Обнялись бывшие соплаватели, потому как вспомнили все в деталях и очень разволновались. Кузьмин сказал на посошок:
— Конечно, Господь Бог миловал, не попустил, но ведь и экипаж не подкачал!
— Это точно! — подтвердил Смолинский. — Личный состав был весь на боевых постах и действовал точно по командам. Слаженный у нас экипаж был. Хороший…
И загрустил почему-то…
Продолжение этой истории я услышал в Санкт-Петербурге от бывшего боцмана К-306, мичмана запаса Николая Молчанова. Он работал начальником охраны торгово-развлекательного центра «Гулливер». Я приехал к нему на работу, мы выбрали самый тихий столик в кафе и заказали по чашке чая. Едва речь зашла о К-306, о том давнем походе, как Молчанов снова превратился в боцмана, главного рулевого подводной лодки.
— Мы этого «Натаниеля Грина» видели, слышали, вели вплоть до самой точки погружения. Чтобы нас не засекли, мы подошли поближе к нашему разведкораблю, который держался правее от нас, ушли под прикрытие его шумов. Вот это-то и сыграло роковую роль.
Акустик докладывает: «Лодка погружается».
И тут с РЗК дали сигнал о передаче контакта. Мы совершенно в нем не нуждались. Мы уже держали контакт. Но на РЗК об этом не знали и поступили так, как требует инструкция… Акустик даже наушники не успел снять, как прогремел первый взрыв. Мы были слишком близко от РЗК, и потому взрыв прозвучал особенно громко, его слышали во всех отсеках. А у акустика из ушей пошла кровь.
Мы не сразу поняли, что произошло. Толчок довольно мягкий. Но глубина вдруг сразу поехала. Циферблат с метровыми отметками завращался, как бешеный. Провалились на 29 метров. В принципе, для атомарины такой провал не страшен, но общая глубина места была 86 метров. Так что под килем оставалось около метра
Командир дал команду: «Пузырь в среднюю!»

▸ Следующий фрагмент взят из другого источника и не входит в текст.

Gene lists read by software from the paper's tables and supplementary files (Rummagene). Names were converted to human gene symbols, whatever the organism studied; row order is not kept.

Genes (1626): ALDH1A2, RNF216, DHFR2, ESRRB, LYVE1, FOXO3, THBS1, MAP3K5, PAX6, TOMM40, PIK3CA, GSTT1, IL1A, CELSR1, MMP28, F2RL3, MARCO, CDK6, HAMP, HS6ST1, GRM2, NAALAD2, HBZ, DCK, CRABP1, PHGDH, RNMT, BAD, KDM1A, CARD10, CYP7A1, SMAD3, FGF23, AVEN, WNT3A, PCBP2, EZR, GHR, ACP6, BAX, CALCA, BRAF, IFI27, MDM2, NOG, CAPN1, PRMT2, UCP2, AMH, DRD2, F7, KCNH2, SLC36A3, PRODH, CSN2, APOA1, BIRC2, SPHK1, DYNLRB1, MT-ND4, NFKB1, MT-CYB, PECAM1, SDHB, SHROOM3, PDIA3, MTOR, PLAGL2, F10, UGT1A4, FUT2, ABCG4, CLU, PGR, GSR, MAP3K1, MLH1, CD19, TSC2, RASSF1, CACNA1H, ERCC6, AHCYL1, SHMT1, ACP5, FOXP2, BMI1, GCLM, XRCC3, RPN2, VAV1, DES, BLOC1S6, ABCG2, TUBA4B, SEC14L2, ZIC2, MST1R, PLD1, CNTNAP2, CASP9, SLCO1B3, HOXB7, HES1, TNFRSF12A, SDC1, IKBKE, TP73, MR1, FSIP1, ELF3, CREB1, SLC16A1, TMEM150C, SLC9A1, MAPK14, ALKBH5, PLA2G2A, CPT1A, ABCG5, BHMT2, CYP2B6, WNT7A, ZIC1, NEUROD6, PAX1, DNASE1, EIF2S1, TH, MAPK9, NPRL3, SLC5A5, NPC1, XBP1, PLAT, SLC22A2, APOE, CD320, CYP17A1, FABP12, MT-ND3, SYNGAP1, EFNA1, VEGFA, JUNB, ETS1, CCK, WIF1, ERBB2, HPRT1, SMUG1, FLT1, WWTR1, CCDC69, SP7, UCP3, TNNC1, MAP3K14, TUBB, GABBR1, HIF3A, HBA1, SEC24B, ODC1, PRKN, DCTN4, SPTBN1, AATF, HIF1A, CXCL1, GDF9, ASCL1, GGT1, IMPDH2, GREM1, TXNRD1, BCL2L2, MT-ND4L, CDH1, PTGS2, PVALB, MMP1, CPM, NR1H4, LIMK1, DCT, KIF7, SLC13A2, MPV17, TAS2R39, ENO2, EIF2AK1, AMPD1, CCL5, TAGLN2, ADAMTS1, FLT4, PRKAA2, TMEM185A, MTHFD2L, IGFBP5, STOM, SLC2A1, NR1H3, KIT, ABCC3, ADRB2, MUC5AC, CFL1, ADPRH, NNMT, HTRA3, PTPN1, ADRB3, ALAD, SLC25A37, RASIP1, CUBN, PAX9, DHRS11, CD34, PTK7, NBN, CHUK, ABCA1, IL5, SLC1A3, UROC1, PIK3R1, CD4, FOLR1, GNRH1, LRP2, LDLRAP1, GRM1, ITPA, GMDS, VSTM5, SRI, MSN, NPTX2, LIPC, ASS1, KIF21A, ABCD1, EGFR, LLGL1, IZUMO1R, LPIN1, MAPK10, PSEN2, RGS10, FGF2, CDKN1C, RPS23, EPB41, NR1I2, ALOX15B, POR, SACM1L, H1-1, HSPD1, CDH13, SRC, SLC11A1, CDH11, EIF4EBP2, MT-ATP6, LDB1, NOVA2, GPLD1, GSX1, DCDC2C, HHIPL1, PDGFRB, ADH1C, GET1, EDNRA, MBD1, SDHA, PHOX2A, EIF4E, HBG1, MSH2, ADA, CDC25C, CASP10, TNNI3, FDXR, MORN1, CAT, LCP2, GSC, TM7SF2, GLO1, MAP2K6, MBP, MET, IFNG, MRRF, TPO, DVL3, TXN, GSN, NPPA, NR1I3, TKT, CCN2, KDR, MTX1, MAPK8, ABCC5, RPS15, FPGS, CECR2, SARDH, IGF1, ASIC2, MGME1, RIPK3, LOC102724197, PHF2, FTO, CYP19A1, CD40, RPS6KA3, MSX2, CDC25B, XPC, RPL34, IP6K2, TTF2, CYP11B1, UGDH, SMAD1, ALOX5, SIX5, CPOX, MITF, CRP, EDN1, CYP2D6, STAR, WNT7B, MAPT, BDNF, FOLR2, CYBB, RAN, BGLAP, TFR2, PEMT, RPS6KA1, ADD2, IL13, NAT2, SNCA, SYK, AR, SOX3, MMP14, TERT, HGF, TFAP2C, SLC31A1, NUCKS1, MRPL46, HRG, CGGBP1, EPB42, DLC1, CASP1, PPARA, APC, SPTB, UGCG, ALDH9A1, MBD2, SMN2, FOLR3, HNMT, CDKN3, HDAC3, CYP51A1, STK11, MAP2K1, PPBP, PPIG, IL3, EEF2, CSNK2B, TFRC, ERFE, EGLN1, AKT1, OSGEP, DRD4, CGB5, HSPG2, NRXN3, CFLAR, PREP, SLC6A4, PAX7, TFAP2B, PTGS1, FAS, PTH, HDAC9, SELP, FGF5, LMNB1, JUP, PRKG1, GLI3, SLC19A1, COG2, ADIPOQ, PSPH, SRD5A1, BMP2, CGA, TRIM26, PCNA, COL1A1, PON1, SOX9, SLC12A4, CXCL9, SLC7A8, CASP14, IL6, EIF6, FLT3, ADCYAP1R1, DIO2, CD36, EPHX2, PCDHB14, NAP1L2, HSPA5, SERPINE1, LPAR3, AMN, GRIN1, MT-ND2, EXO1, TUBA4A, BID, MECP2, LSS, SLC2A3, IKZF1, LRRK2, UGT1A9, HSPB1, NME2, RPS21, COX10, PTPN11, ITIH4, CASP2, HP, ARTN, ACP2, SOAT1, DACT1, NCF1, APAF1, HRH2, MSMO1, LBR, SREBF1, DNMT3B, SLC4A1, ATF6, CYLC1, DHODH, DDIT3, CAVIN3, UBE2D2, ELN, ANKRD6, NUDT7, IL7, BAK1, LIPE, SLCO2B1, IL12B, MYB, IL2RG, APOA5, RASA2, MOGAT3, CFH, A4GALT, SMAD4, IL2RB, GPAM, TRMU, AOX1, PLIN1, MMP13, CTH, FTH1, AGTR2, TSPAN7, TIMP3, MAN1B1, EHMT1, UGT1A3, KIF23, NR3C1, HSP90AA1, ACP3, CHRNA7, ESR2, EPHX1, MAT1A, AGTRAP, EPHA1, PDPN, CYP3A4, ARID5B, ACP1, UMOD, FHL1, TPMT, RUNX2, VCAM1, CES1, FLVCR1, TNFRSF10B, PRKCD, KRAS, MT2A, ADCY10, TULP3, MIB1, TMPRSS4, CFTR, ZNF385B, PAK1, XPO5, CERS6, KRIT1, BIRC3, SNAI2, BCS1L, INTS2, RDX, ICAM1, NEU1, TGFB3, DHFR, ASL, DHCR24, CCL11, OAT, PLCB4, CDK4, STEAP3, BLZF1, ABCC4, IL4, PML, TIMP2, APPL1, EPX, GUSB, MTHFD2, HS2ST1, MMADHC, PROS1, AHSP, SLC2A4, ABO, GLI2, ELAVL1, PUS1, F3, CCND3, RAD9B, SURF1, TFPI2, ADM, ADGRE3, IL10, SMIM35, ADAMTS4, ELANE, PTGER2, FBP1, TARDBP, CYP1A1, PODXL, IFNA2, CYP2R1, CCND2, CLYBL, ZAP70, PLEKHO2, CYCS, HFE, C1orf167, PSMD9, AMACR, ITPK1, GRIN2B, SCN2A, PARP1, COQ2, ALOX12, IGF2, TFF1, FCGR1A, AKR1B1, DIABLO, BBC3, POLG, SAT1, SFRP1, SHANK2, SELE, MAPK3, NCOR2, COMT, XRCC1, MMP7, PRSS38, LYN, MLLT3, BCL2L1, GABBR2, LRPAP1, TF, SLPI, MMP9, ATP12A, CPA1, MGMT, SMIM3, F5, ABCC1, TRPM7, NFKB2, UNG, EZH2, SIX3, MT-ATP8, NR1H2, PDK2, ZNF410, TAT, CPT2, ESRRG, PIM1, CSF3, UBE3C, CTNNB1, MYH9, BCL2L15, PRKACA, GCH1, KEAP1, DICER1, NKX2-8, NAMPT, HTN3, NRXN1, CYP1B1, TK2, G6PD, FASN, NCF2, NFKBIA, CREBBP, COIL, CDKN2A, PRG2, CRY1, ATF3, CP, BRCA1, SSBP1, EXOSC10, MC1R, RAC1, DRD3, PAQR7, ANXA7, CEL, ADH5, CYGB, CHAT, TOR3A, GCLC, COPS5, FKBP1A, PRKAA1, TRDMT1, PAOX, ID2, ATXN7, NMNAT2, DVL1, BACE1, SMARCA4, ACO1, ANGPT1, JAK2, SLC12A9, FN1, IVL, DDAH1, LDLR, FDFT1, GFAP, ALPP, TNF, NCF4, MAD1L1, DLGAP3, GRIA2, SRF, FTCD, IGF1R, LOC102723407, CGB7, MARCKS, GRP, XDH, MTAP, PACSIN2, SNAP47, CST3, MOGAT1, ATP8B1, RPS27A, TGFB1, CYFIP1, BHMT, ATIC, FXR1, FXR2, KDM8, ATF1, CYP26A1, JUN, KNG1, GJA1, ERVW-1, AQP1, GM2A, PCMT1, EDAR, HMGA1, BNIP3, ARSH, CHRNA9, TMPPE, EHMT2, FOXP3, HRH4, MFN2, HSPA4, EGR1, FABP4, GASK1A, SERPINB1, PIEZO1, TNFSF12, SOX6, NRXN2, FOSB, DEUP1, UBE2S, DGUOK, UGT1A10, SHANK1, HS3ST3B1, CITED2, STARD4, MSLN, GLUD1, B2M, CHEK2, CA1, ATF4, ALDH1L2, DYNC2LI1, SIRT3, DAXX, FOS, PERM1, CLEC4A, HDC, PIN1, SEPTIN9, PLD2, MYBBP1A, CCR5, MTHFR, TRIM36, UBE2N, TBXT, FZD9, EIF4EBP1, PLIN2, CTRL, HEPHL1, CDK1, BCL2L11, PAX5, SLC39A14, PRTN3, PRICKLE2, C1QTNF3, ARC, TGFA, F2R, EEF1A1, SETD2, GLDC, RRM2B, AGAP2, OTC, CTSB, LEP, ENPP6, CCL20, XAF1, SHC1, CCNA2, HBQ1, DUSP19, PTK2B, INHA, EPOR, ITGA2, MYL12B, MB, SELENOH, PTPN5, TRPV3, CAMK2G, COX5A, POLG2, ALOX15, ACAN, ABCB1, CYP11A1, CASP3, SPTA1, LTF, KCNN4, THBD, IL11, DPYD, PDK1, RPS6KA5, BIRC5, CYP27B1, SCG5, CXCL8, CRISPLD1, RAF1, INSR, MAPK1, TJP1, SNCG, MAP3K4, RRM1, UGT2B7, QDPR, CASS4, RHD, CYP27A1, CASP6, MVK, ARHGAP35, CASP8, GGTLC3, SHMT2, MAP2K4, GAL, TDRD3, MGLL, AHR, HLCS, H2AX, IRS2, CCN1, RNF2, PHKA2, HSD17B4, CDH2, NCAM1, CDKN2C, RGS4, ISL1, IGFBP2, NLGN2, IDH2, CYP2C19, PAK4, ENG, PLA2G4A, TMPRSS13, FZD6, SUFU, SLC36A1, CCL7, WNT11, FADS2, WNT2B, WRN, TNFRSF11B, HBS1L, BCO1, UMPS, BRF2, FKBP8, CD47, IL18, APOA4, MAT2B, WNT4, HECTD4, SLC5A1, HMGB1, TLR4, MCL1, PDX1, VWF, ELK1, HRH1, UBE3A, ACAD9, SCT, PNP, ALB, CRHR1, C5, PDF, KIAA2013, F8, SQLE, MT-CO2, CAP1, MAP3K7, RAD51, ZIC5, AGK, MLST8, SRP14, AHCY, MT-ND1, PRDX1, PDGFRA, AKR7A2, ADD1, FECH, POLB, SPP1, PRKCQ, GADD45A, IL6R, BMP6, MMP2, IRF3, DHPS, GSTA3, CSNK2A2, UROD, DNAH8, SULT2A1, IFNA1, MBD4, VASP, IMMT, LRP6, SOCS3, B4GALT6, IL17RA, TRAF3, CYFIP2, ZNF354A, AIP, TWNK, XRCC2, NECTIN2, USF1, ABCB4, FUT4, CRY2, TMPRSS6, GAS1, SERPINC1, ITGA5, MSMB, PTEN, GRHL2, STAT6, E2F1, SERPINA3, SDHAF1, ELP1, GSK3B, CTTNBP2, SULT1A1, AGTR1, RHAG, HS3ST6, NPC1L1, APOH, BRAP, TYMP, HLA-DQA1, SCUBE2, NEIL1, SULT1E1, DUT, CWC15, YY1, TFEB, ATP2A3, WNT9A, RELA, PKLR, ZIC3, RBP4, CTCFL, MMUT, IDO1, PNLIP, BARX1, HBA2, VDR, SLC46A1, HBE1, PPAT, PCSK9, H3-7, CDAN1, CD151, DNMT1, ICMT, VANGL2, SLC30A1, NLGN4X, GNAS, RXRA, ALPL, MARS1, MESP2, HBG2, MPO, SULT1A3, PRDM2, KRT18, DNMT3L, UGT2B4, ATP4A, OPA3, JAK3, OSBP, SLC36A4, COQ3, GYPB, DCXR, ITGB2, ENPP3, SLC5A6, LCT, JAK1, UGT8, RPS3A, SYTL3, XIAP, LEPR, WNT5A, SLC22A8, TGS1, MYO15A, ERCC1, GAST, GABPA, PDP1, OXA1L, SCP2, MMP12, ENTPD1, RPS3, REN, ACE, MARCKSL1, SLC22A6, TGFB2, ALDH7A1, ENOSF1, PRMT1, VIM, FGFR1, NFE2L2, SCARB1, GYPA, TFAM, SGCB, CSN1S1, SMN1, PRL, KMT2A, ITGB3, RPSA, TCF7L2, PPARG, ACHE, PTPN3, IL10RA, DAPK1, CXCL16, ANXA2, NTN1, CBLIF, CYBRD1, POU2F1, VEZF1, MMP8, HBP1, APRT, NOS2, IGFBP3, MYC, PTGER1, GHSR, ETV6, FIGN, STAT2, OLR1, HS3ST3A1, DLG4, CCR7, SHH, ERCC2, CCL2, CGAS, CDKN2B, KITLG, EPO, TNFSF11, FOLH1, EP300, DARS2, DDR1, UPRT, ENOX2, NGF, PTCH1, NR4A2, MT-ND5, TGM1, SYNE1, IL2, ADAMTS5, CXCL6, ZNF521, HBD, HSPA8, PRKCA, RHOB, FHIT, NPC2, CDK2, PITX2, ALDH2, PGLYRP1, MTHFS, SLC39A4, DVL2, MT-ND6, CSNK2A1, TRAF6, DCC, MS4A2, HSPA1L, PPARGC1A, CCND1, HS3ST4, GSTP1, MTRFR, ACACA, HNRNPK, L1CAM, HLA-DQB1, HS3ST5, CSF2, CUL3, CETP, TNFRSF11A, CXCL5, CTSD, PGD, ANXA5, IAPP, TOP6BL, PSMD6, AHSG, PRICKLE1, CD40LG, CHML, EFS, CNTF, NME1, RNASE1, CD59, MSX1, RFC1, ATRX, NOS1, STS, MTHFD1, TSPO, TCN2, TCN1, MTHFD1L, TAS2R38, DMTN, ALX3, BRCA2, CDKN1A, RARA, RPS13, ANXA6, AFG3L2, CXCL10, MTR, HLA-G, GHRL, CCNB1, ANK2, ALDH1L1, ABCB6, SORD, PCBP1, TOP2A, GRM5, ITGAM, KLK2, STAT3, CKMT2, ABCG1, CDH5, AMT, SREBF2, PDXP, GABRB1, BMPR2, APBB1, ACAT1, HMGCL, NLGN1, NLGN3, SCN9A, SLC19A2, PSEN1, SHBG, MTRR, PTPA, CACNA1A, KIR2DS4, DHRS4, U2AF1, MMP3, AIFM1, PARD3, MT-CO3, IRAK4, CD7, CYP1A2, ID1, OGG1, SOAT2, TNFRSF1A, TLR2, CELSR3, FTL, HIC1, CD44, DMGDH, VANGL1, CLCN6, HRAS, S100B, DACT2, GRIA1, CHM, RET, PPP1R10, CD70, DCTN2, MAGI2, ARL6IP5, SPG7, ITGB1, HS3ST2, MAG, GATA1, SLC17A5, PIK3C2A, SLC7A7, DOK1, FZD3, MAOA, SLC25A32, GAS2L3, TNFSF10, CCNA1, HMOX1, EGF, IRF6, GABRA1, FUZ, GLCE, APOD, LIF, WNT1, SCRIB, SULT2B1, GDF15, IRAK1, GAPDH, SLC11A2, GSS, MOGAT2, SLC12A2, TLR3, LIG3, MAOB, TTPA, FCER1A, TUBA1B, BCHE, ABCB11, IL1R1, SCO2, BCL11A, F2RL2, SOX18, CYP2C18, HLA-DRB1, PTP4A2, SLC6A3, BMP4, FOXN1, NRIP1, NQO2, DROSHA, ZFPM1, MRC1, SLC25A38, IKBKB, SOD2, ABCB7, NPPB, ADAM10, DNMT3A, MTTP, PDGFB, MTFMT, PTGES3, GRHL3, RBP2, PLAU, SDHD, SMAD7, CHKA, SOD1, CPS1, RUNX3, C5AR1, UGT1A8, CS, ABCC11, NQO1, UGT1A6, IQGAP3, FAAH, SCN5A, TYR, SERPINA1, CBS, UHRF1, CHRM1, HSPE1, PPP1R12A, IRF1, CASP4, CBL, CRABP2, G3BP1, PAX3, PDE3B, OR51V1, ADORA1, NAGS, GPD1, FADD, ATP7A, GPC3, F2, CDC25A, APP, IKBKG, SLC10A2, GYPC, MAT2A, CDKN1B, SKP2, STAT1, APOB, SP1, EIF2AK3, MNX1, PPP1R15A, CCL27, CYBA, RHOD, ESR1, SLC40A1, PTK2, NOTCH2, IL2RA, DTYMK, RASA1, GMPS, NAT1, NRF1, AFF2, NSMCE1, ALX4, SLC13A3, HES5, LCAT, FASLG, MSBP1, PAPPA, SLC37A1, DDAH2, ALK, SEC23B, SLCO1B1, SYP, KNL1, GRK1, SLC25A4, TFAP2A, LCN2, LPA, MUC16, CAV1, IREB2, ANPEP, FRA10AC1, DIAPH3, TFPT, SNCAIP, VTN, SUCLG1, LPL, RHOA, ARNT, NF1, THPO, ENDOG, ALDH5A1, FGF8, FYN, FXN, NRP2, CTCF, ATM, IRS1, CYP26B1, OR52A1, RPLP0, RETN, HBB, DPEP1, CDK5, PLG, CHDH, KLF1, HTT, MAP1B, GAMT, OR51M1, TIMP1, NOS3, PM20D2, PIK3CG, H6PD, ITGB4, PDLIM1, AOC1, TTR, PCYT1A, PRKAB1, RECK, AFP, NDUFS4, KLK3, SIRT1, HMGCR, DAAM1, ARRB2, TNIP1, RARB, FTCDNL1, FUT7, CDIN1, EYA1, GGH, COQ8A, PBX1, HJV, FMR1, TYMS, UGT3A1, HEPH, SMAD2, MBNL1, FOXO1, NMT1, GPT, NOTCH1, PLCG1, MT-CO1, ELK3, GSTM1, ABCD4, SLCO6A1, KCNG1, INS, PRIMPOL, ESRRA, CSN3, RB1, ENTREP2, MME, SLC19A3, PRKCE, MAB21L1, HNRNPA2B1, CHIT1, SOD3, IL1B, PIK3CB, HAS2, HS3ST1, SLC46A2, CRISPLD2, PYGM, APTX, AKR1A1, NFE2, KRT13, SIGMAR1, H2AC18, GART, CELSR2, PLCG2, PDK4, GNMT, MMACHC, PIEZO2, LDB2, PEG3, JAG1, ADH1B, NCKAP1L, SLC39A1, IPMK, CACNA1B, PRNP, MAP2, ATF2, CASP7, TP53, PLEK, DYRK1A, ETFDH, LOX, MYT1L, RPE, ACTB, CD79A, ALX1, LEO1, OCLN, LRP1, ST20-MTHFS, NPY, FABP1, MAPK13, SKAP2, ANK1, GP5, BCL2, UGT1A1, GLS, SCN1A, APOC2, NBPF3, HOMER1, DBH, ASNS, ERBB3, MRC2, GPBAR1, ABCC2, PTS, PRDX2, RGS14, SLC46A3, SMYD2
Column: mmc4.xlsx-全部靶点-ABCG8; mmc4.xlsx-删除相同项-ABCG8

Я заметил — провал на глубину резко замедлился. Потом остановились…
Тут же заполнили среднюю и всплыли под перископ.
Погода была хорошая, и американцы тоже всплыли — в позиционное положение.
Гурьев потом рассказывал: вижу в перископ командира «Натаниеля Грина», люди в свитерах по корпусу бегают, бегают и оглядываются, понять ничего не могут.
Мы ушли с перископной глубины. Из отсеков доклады — все осмотрено, замечаний нет. Все агрегаты работают. Ушли еще на сто метров, и командир стал готовить радиограмму о столкновении.
Домой возвращались на глубине 40 метров, чтобы снизить давление на задние крышки торпедных аппаратов.
Надо сказать, что мой собеседник в ту пору считался лучшим боцманом если не всего Северного флота, то 1-й флотилии атомных подводных лодок — уж точно. Мог держать глубину в 3–4 сантиметра! До трех баллов моря под линзы перископа глубину держал. Чутье в пальцах было. Мог управлять подводной лодкой на заднем ходу. Чтобы уменьшить бурун за поднятым перископом, командир иногда сбрасывал обороты до нуля, и тогда лодка шла на инерции. Мичман Молчанов умел управлять рулями глубины и в таком чрезвычайно трудном режиме. Держал глубину, сжимая рукояти манипуляторов, так что пальцы немели…
А.В. Кузьмин:
— Домой мы возвращались две недели. «Натаниелю»-то что — лег на обратный курс, и вот она, база Нам же надо было пройти добрые две тысячи миль. Вскоре выяснилась вот какая беда — от удара в чужой борт сильно повредились антенны гидроакустики. Мы оглохли на весь правый борт. Но и выход на боевую службу супостату мы сорвали.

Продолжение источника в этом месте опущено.